● Work task
Among the lines below, restate word for word only those from the line with "GADD45B (136302137): growth" through the line with "RELA (136304712): transcription", with both end lines kept.

(Exercise material Opens)

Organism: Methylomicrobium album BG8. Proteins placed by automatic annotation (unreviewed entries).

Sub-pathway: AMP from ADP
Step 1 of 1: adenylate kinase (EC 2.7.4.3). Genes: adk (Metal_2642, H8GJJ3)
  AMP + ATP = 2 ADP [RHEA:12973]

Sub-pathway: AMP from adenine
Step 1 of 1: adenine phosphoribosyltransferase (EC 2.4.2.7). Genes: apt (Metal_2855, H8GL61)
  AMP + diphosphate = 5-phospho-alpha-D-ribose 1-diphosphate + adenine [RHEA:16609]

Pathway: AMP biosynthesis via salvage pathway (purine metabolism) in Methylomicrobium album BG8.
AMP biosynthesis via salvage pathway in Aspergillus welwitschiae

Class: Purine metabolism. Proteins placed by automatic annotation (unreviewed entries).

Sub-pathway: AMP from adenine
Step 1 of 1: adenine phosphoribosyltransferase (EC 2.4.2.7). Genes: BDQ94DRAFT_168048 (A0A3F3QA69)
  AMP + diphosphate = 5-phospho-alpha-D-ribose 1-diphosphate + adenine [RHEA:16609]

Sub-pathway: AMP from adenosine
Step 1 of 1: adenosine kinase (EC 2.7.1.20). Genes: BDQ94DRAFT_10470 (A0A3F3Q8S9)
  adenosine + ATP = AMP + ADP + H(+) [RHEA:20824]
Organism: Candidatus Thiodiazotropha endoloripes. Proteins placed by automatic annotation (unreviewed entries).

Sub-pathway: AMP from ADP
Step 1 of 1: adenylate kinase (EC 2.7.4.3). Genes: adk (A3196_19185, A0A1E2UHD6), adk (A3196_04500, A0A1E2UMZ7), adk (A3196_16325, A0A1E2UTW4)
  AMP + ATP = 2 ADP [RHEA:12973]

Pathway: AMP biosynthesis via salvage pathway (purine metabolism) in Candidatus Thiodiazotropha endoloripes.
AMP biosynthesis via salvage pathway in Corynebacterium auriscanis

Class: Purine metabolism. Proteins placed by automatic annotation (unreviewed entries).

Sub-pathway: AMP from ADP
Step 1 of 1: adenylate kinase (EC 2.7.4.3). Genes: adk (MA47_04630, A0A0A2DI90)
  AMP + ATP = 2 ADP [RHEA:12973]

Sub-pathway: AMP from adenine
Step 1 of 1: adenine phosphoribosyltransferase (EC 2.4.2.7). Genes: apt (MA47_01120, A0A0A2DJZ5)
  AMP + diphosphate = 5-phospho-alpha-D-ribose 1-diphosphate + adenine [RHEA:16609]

(Exercise material Closes)
(Exercise material Opens)

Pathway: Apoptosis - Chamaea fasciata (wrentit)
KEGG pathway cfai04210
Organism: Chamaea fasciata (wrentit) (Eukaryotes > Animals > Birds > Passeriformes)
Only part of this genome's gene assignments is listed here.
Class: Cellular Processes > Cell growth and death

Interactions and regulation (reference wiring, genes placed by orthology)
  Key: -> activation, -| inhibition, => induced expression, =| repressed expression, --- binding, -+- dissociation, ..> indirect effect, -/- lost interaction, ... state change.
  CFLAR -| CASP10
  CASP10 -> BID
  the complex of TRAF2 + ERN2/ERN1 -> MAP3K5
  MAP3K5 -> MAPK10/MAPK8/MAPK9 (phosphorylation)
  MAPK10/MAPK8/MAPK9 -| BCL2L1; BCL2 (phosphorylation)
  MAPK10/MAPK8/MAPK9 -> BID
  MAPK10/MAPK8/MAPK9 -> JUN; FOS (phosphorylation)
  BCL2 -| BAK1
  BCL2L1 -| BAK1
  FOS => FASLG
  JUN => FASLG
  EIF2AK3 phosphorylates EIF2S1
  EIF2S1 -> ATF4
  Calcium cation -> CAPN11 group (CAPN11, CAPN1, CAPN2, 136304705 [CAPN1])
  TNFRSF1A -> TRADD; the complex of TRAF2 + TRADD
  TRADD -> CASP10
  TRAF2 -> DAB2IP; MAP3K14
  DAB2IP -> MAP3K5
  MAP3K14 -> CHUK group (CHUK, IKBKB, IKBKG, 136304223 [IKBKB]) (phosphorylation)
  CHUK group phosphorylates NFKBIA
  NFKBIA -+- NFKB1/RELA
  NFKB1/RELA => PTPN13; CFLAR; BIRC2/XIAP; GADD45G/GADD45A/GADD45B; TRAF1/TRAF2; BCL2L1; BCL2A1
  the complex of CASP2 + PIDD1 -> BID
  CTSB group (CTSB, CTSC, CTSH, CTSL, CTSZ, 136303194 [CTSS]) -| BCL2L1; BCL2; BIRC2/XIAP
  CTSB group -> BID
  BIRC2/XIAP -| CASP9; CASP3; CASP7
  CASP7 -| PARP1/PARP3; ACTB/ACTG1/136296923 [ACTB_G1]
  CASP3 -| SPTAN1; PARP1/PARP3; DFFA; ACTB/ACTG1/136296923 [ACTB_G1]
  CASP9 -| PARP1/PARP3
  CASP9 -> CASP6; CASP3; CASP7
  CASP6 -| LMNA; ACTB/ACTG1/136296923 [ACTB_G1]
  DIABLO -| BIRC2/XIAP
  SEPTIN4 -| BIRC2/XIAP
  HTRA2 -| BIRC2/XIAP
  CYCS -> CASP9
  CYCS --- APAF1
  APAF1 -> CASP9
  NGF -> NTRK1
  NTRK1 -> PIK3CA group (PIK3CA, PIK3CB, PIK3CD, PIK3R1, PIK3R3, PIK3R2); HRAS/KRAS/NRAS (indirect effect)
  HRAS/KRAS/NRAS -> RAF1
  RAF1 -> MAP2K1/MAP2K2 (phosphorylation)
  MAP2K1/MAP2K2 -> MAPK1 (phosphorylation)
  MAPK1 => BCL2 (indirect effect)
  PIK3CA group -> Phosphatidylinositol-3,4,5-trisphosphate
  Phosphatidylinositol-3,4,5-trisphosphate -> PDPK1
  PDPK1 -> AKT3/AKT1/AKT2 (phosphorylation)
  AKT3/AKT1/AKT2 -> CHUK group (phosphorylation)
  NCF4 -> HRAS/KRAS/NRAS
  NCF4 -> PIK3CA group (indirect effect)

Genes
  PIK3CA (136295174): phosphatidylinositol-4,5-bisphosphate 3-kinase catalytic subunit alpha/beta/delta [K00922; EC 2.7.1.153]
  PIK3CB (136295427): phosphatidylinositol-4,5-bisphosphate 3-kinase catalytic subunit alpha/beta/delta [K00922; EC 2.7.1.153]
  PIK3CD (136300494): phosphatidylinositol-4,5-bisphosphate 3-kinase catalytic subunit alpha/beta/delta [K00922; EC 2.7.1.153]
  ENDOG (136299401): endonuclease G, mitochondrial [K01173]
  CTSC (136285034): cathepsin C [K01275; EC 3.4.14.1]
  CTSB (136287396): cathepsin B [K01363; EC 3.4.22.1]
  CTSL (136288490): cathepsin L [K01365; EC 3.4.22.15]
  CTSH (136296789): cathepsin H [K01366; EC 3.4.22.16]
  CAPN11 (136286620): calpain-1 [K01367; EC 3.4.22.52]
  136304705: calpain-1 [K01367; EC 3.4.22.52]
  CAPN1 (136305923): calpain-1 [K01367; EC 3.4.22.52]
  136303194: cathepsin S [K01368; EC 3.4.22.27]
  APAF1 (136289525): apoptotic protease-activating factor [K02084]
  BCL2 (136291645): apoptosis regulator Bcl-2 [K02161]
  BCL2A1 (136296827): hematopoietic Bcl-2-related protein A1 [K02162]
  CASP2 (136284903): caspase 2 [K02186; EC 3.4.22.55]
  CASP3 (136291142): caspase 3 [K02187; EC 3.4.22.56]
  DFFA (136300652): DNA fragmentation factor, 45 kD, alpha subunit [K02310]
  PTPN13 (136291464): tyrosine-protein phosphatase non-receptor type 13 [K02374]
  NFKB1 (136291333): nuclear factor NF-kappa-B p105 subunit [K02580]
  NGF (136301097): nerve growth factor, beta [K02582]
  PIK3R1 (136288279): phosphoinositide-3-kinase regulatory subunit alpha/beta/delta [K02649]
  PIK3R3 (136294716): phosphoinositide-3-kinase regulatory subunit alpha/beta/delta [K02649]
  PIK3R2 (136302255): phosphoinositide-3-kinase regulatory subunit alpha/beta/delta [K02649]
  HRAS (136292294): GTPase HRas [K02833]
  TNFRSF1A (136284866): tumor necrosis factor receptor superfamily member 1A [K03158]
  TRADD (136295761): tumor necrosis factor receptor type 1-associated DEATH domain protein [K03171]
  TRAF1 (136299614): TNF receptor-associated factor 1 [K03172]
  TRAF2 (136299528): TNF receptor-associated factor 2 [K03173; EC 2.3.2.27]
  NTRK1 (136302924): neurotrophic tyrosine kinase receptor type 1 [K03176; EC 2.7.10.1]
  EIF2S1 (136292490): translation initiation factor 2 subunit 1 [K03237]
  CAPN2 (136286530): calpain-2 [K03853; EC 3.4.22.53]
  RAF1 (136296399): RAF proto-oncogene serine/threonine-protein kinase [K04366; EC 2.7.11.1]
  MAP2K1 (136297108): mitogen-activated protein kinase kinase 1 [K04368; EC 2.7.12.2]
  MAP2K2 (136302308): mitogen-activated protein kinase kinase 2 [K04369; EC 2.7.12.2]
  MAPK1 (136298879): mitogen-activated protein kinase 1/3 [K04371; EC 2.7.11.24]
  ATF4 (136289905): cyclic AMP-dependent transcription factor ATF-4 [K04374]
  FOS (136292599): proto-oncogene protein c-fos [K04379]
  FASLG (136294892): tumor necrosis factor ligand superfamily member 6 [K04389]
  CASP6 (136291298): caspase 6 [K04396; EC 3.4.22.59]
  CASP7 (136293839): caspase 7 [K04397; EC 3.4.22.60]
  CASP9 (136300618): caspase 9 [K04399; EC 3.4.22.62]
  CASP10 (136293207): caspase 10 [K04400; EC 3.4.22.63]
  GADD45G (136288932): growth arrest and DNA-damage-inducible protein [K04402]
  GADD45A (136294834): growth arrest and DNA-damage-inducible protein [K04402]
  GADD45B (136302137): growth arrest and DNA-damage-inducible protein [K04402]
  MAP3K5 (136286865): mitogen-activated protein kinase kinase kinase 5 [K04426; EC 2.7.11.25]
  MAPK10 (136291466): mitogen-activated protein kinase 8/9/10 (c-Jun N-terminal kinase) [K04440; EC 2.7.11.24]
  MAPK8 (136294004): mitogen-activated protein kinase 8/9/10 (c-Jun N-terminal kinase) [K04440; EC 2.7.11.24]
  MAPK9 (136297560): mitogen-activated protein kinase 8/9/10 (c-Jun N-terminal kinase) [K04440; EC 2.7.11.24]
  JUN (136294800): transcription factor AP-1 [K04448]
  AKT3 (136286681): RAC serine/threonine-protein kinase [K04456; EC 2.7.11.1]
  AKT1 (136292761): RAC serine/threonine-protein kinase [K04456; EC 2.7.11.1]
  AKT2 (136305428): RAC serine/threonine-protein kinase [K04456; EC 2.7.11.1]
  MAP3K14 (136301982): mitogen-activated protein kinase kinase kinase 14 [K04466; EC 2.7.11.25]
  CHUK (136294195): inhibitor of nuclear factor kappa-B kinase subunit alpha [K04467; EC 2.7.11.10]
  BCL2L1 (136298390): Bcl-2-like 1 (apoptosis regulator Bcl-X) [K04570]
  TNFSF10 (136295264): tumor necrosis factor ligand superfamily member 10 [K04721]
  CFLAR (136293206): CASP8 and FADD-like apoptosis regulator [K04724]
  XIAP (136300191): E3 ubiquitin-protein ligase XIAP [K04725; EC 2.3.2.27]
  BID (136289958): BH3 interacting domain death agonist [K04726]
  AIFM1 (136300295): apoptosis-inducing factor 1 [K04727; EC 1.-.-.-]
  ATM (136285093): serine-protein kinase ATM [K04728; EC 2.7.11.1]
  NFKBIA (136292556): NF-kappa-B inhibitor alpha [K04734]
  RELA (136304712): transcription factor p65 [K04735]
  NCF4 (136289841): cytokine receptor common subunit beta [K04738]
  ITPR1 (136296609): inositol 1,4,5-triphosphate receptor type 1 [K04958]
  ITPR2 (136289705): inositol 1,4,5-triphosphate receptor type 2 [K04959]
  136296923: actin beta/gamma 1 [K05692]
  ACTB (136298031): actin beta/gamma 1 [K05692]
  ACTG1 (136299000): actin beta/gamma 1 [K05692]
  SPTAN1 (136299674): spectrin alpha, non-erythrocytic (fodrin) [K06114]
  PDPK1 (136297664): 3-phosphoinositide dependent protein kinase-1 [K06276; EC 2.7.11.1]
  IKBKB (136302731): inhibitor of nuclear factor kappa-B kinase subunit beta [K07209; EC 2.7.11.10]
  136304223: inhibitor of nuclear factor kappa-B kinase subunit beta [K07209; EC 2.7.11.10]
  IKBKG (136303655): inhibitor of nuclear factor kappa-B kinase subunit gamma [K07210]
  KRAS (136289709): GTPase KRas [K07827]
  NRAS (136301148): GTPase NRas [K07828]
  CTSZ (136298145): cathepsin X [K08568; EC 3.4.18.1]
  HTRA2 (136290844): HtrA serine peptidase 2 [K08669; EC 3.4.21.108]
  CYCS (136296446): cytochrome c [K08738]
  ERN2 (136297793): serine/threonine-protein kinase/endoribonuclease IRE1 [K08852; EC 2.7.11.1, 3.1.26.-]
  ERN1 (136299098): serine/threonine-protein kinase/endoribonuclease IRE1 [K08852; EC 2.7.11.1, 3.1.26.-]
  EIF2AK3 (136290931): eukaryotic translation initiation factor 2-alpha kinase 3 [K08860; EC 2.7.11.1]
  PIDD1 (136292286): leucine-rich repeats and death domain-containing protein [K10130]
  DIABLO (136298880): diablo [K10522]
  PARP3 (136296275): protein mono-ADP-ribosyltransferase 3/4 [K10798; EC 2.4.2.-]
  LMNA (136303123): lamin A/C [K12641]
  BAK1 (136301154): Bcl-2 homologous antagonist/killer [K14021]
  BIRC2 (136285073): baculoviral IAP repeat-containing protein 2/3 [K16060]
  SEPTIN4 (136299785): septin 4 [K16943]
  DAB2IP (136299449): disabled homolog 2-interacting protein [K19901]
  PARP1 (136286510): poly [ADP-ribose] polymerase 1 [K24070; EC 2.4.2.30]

(Exercise material Closes)

● Output for this exercise
  GADD45B (136302137): growth arrest and DNA-damage-inducible protein [K04402]
  MAP3K5 (136286865): mitogen-activated protein kinase kinase kinase 5 [K04426; EC 2.7.11.25]
  MAPK10 (136291466): mitogen-activated protein kinase 8/9/10 (c-Jun N-terminal kinase) [K04440; EC 2.7.11.24]
  MAPK8 (136294004): mitogen-activated protein kinase 8/9/10 (c-Jun N-terminal kinase) [K04440; EC 2.7.11.24]
  MAPK9 (136297560): mitogen-activated protein kinase 8/9/10 (c-Jun N-terminal kinase) [K04440; EC 2.7.11.24]
  JUN (136294800): transcription factor AP-1 [K04448]
  AKT3 (136286681): RAC serine/threonine-protein kinase [K04456; EC 2.7.11.1]
  AKT1 (136292761): RAC serine/threonine-protein kinase [K04456; EC 2.7.11.1]
  AKT2 (136305428): RAC serine/threonine-protein kinase [K04456; EC 2.7.11.1]
  MAP3K14 (136301982): mitogen-activated protein kinase kinase kinase 14 [K04466; EC 2.7.11.25]
  CHUK (136294195): inhibitor of nuclear factor kappa-B kinase subunit alpha [K04467; EC 2.7.11.10]
  BCL2L1 (136298390): Bcl-2-like 1 (apoptosis regulator Bcl-X) [K04570]
  TNFSF10 (136295264): tumor necrosis factor ligand superfamily member 10 [K04721]
  CFLAR (136293206): CASP8 and FADD-like apoptosis regulator [K04724]
  XIAP (136300191): E3 ubiquitin-protein ligase XIAP [K04725; EC 2.3.2.27]
  BID (136289958): BH3 interacting domain death agonist [K04726]
  AIFM1 (136300295): apoptosis-inducing factor 1 [K04727; EC 1.-.-.-]
  ATM (136285093): serine-protein kinase ATM [K04728; EC 2.7.11.1]
  NFKBIA (136292556): NF-kappa-B inhibitor alpha [K04734]
  RELA (136304712): transcription factor p65 [K04735]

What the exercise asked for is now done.